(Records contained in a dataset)
══════════

Organism: Saccharomyces cerevisiae S288C
Source: YMDB

## Reactions of these enzymes among the pathway's metabolites
1. PA(14:0/14:0) + hydron + Cytidine triphosphate => Pyrophosphate + CDP-DG(14:0/14:0); enzyme: Phosphatidate cytidylyltransferase (CDS1), Phosphatidate cytidylyltransferase, mitochondrial (TAM41)
2. CDP-DG(14:0/14:0) + Glycerol 3-phosphate => PGP(14:0/14:0) + hydron + Cytidine monophosphate; enzyme: CDP-diacylglycerol--glycerol-3-phosphate 3-phosphatidyltransferase (PGS1)
3. PGP(14:0/14:0) + water => phosphate + PG(14:0/14:0); enzyme: Phosphatidylglycerophosphatase GEP4, mitochondrial (GEP4)
4. PG(14:0/14:0) + CDP-DG(16:1(9Z)/26:0) => Cytidine monophosphate + Hydrogen Ion + CL(14:0/14:0/16:1(9Z)/26:0); enzyme: Cardiolipin synthase (CRD1)
5. CL(14:0/14:0/16:1(9Z)/26:0) => 1-MLCL(0:0/14:0/14:0/16:1(9Z)); enzyme: Cld1p (N1P9W4)
6. 2-MLCL(14:0/14:0/16:1(9Z)/0:0) => CL(14:0/14:0/16:1(9Z)/26:0); enzyme: Taz1p (N1NWI7)

## Proteins
Probable 1-acyl-sn-glycerol-3-phosphate acyltransferase (SLC1, YDL052C, P33333); Glycerol-3-phosphate O-acyltransferase 1 (GPT1, YBL011W, P32784); Glycerol-3-phosphate O-acyltransferase 2 (GPT2, YKR067W, P36148); Lysophospholipid acyltransferase (ALE1, YOR175C, Q08548); CDP-diacylglycerol--glycerol-3-phosphate 3-phosphatidyltransferase (PGS1, YCL004W, P25578); Phosphatidate cytidylyltransferase (CDS1, YBR029C, P38221); Cardiolipin synthase (CRD1, YDL142C, Q07560); Lipase 5 (TGL5, YOR081C, Q12043); Lipase 4 (TGL4, YKR089C, P36165); Phosphatidylglycerophosphatase GEP4, mitochondrial (GEP4, YHR100C, P38812); Taz1p (N1NWI7); Cld1p (N1P9W4); Mitochondrial distribution and morphology protein 35 (MDM35, YKL053C-A, O60200); Mitochondrial distribution and morphology protein 10 (MDM10, YAL010C, P18409); Maintenance of mitochondrial morphology protein 1 (MMM1, YLL006W, P41800); Mitochondrial distribution and morphology protein 34 (MDM34, YGL219C, P53083); Phosphatidate cytidylyltransferase, mitochondrial (TAM41, YGR046W, P53230); Protein UPS1, mitochondrial (UPS1, YLR193C, Q05776); Lysophosphatidic acid:oleoyl-CoA acyltransferase 1 (LOA1, YPR139C, Q06508); Mitochondrial distribution and morphology protein 12 (MDM12, YOL009C, Q92328)

## Metabolites
Coenzyme A; Glycerol 3-phosphate; Pyrophosphate; LPA(16:0/0:0); Cytidine triphosphate; Palmityl-CoA; Dihydroxyacetone phosphate; Cytidine monophosphate; NADPH; NADP; hexadec-2-enoyl-CoA; palmitoyl-CoA; hydron; water; phosphate; PA(16:0/16:1(9Z)); CL(14:0/14:0/16:1(9Z)/26:0); 1-MLCL(0:0/14:0/14:0/16:1(9Z)); 2-MLCL(14:0/14:0/16:1(9Z)/0:0); CDP-DG(14:0/14:0); CDP-DG(16:1(9Z)/26:0); PA(14:0/14:0); PG(14:0/14:0); Glycerone phosphate; PGP(14:0/14:0)

Pathway: Cardiolipin Biosynthesis CL(14:0/14:0/16:1(9Z)/26:0) (PW008204)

══════════

Every line from the data above that contains "Pyrophosphate" must appear in the answer.

WRITTEN ANSWER
1. PA(14:0/14:0) + hydron + Cytidine triphosphate => Pyrophosphate + CDP-DG(14:0/14:0); enzyme: Phosphatidate cytidylyltransferase (CDS1), Phosphatidate cytidylyltransferase, mitochondrial (TAM41)
Coenzyme A; Glycerol 3-phosphate; Pyrophosphate; LPA(16:0/0:0); Cytidine triphosphate; Palmityl-CoA; Dihydroxyacetone phosphate; Cytidine monophosphate; NADPH; NADP; hexadec-2-enoyl-CoA; palmitoyl-CoA; hydron; water; phosphate; PA(16:0/16:1(9Z)); CL(14:0/14:0/16:1(9Z)/26:0); 1-MLCL(0:0/14:0/14:0/16:1(9Z)); 2-MLCL(14:0/14:0/16:1(9Z)/0:0); CDP-DG(14:0/14:0); CDP-DG(16:1(9Z)/26:0); PA(14:0/14:0); PG(14:0/14:0); Glycerone phosphate; PGP(14:0/14:0)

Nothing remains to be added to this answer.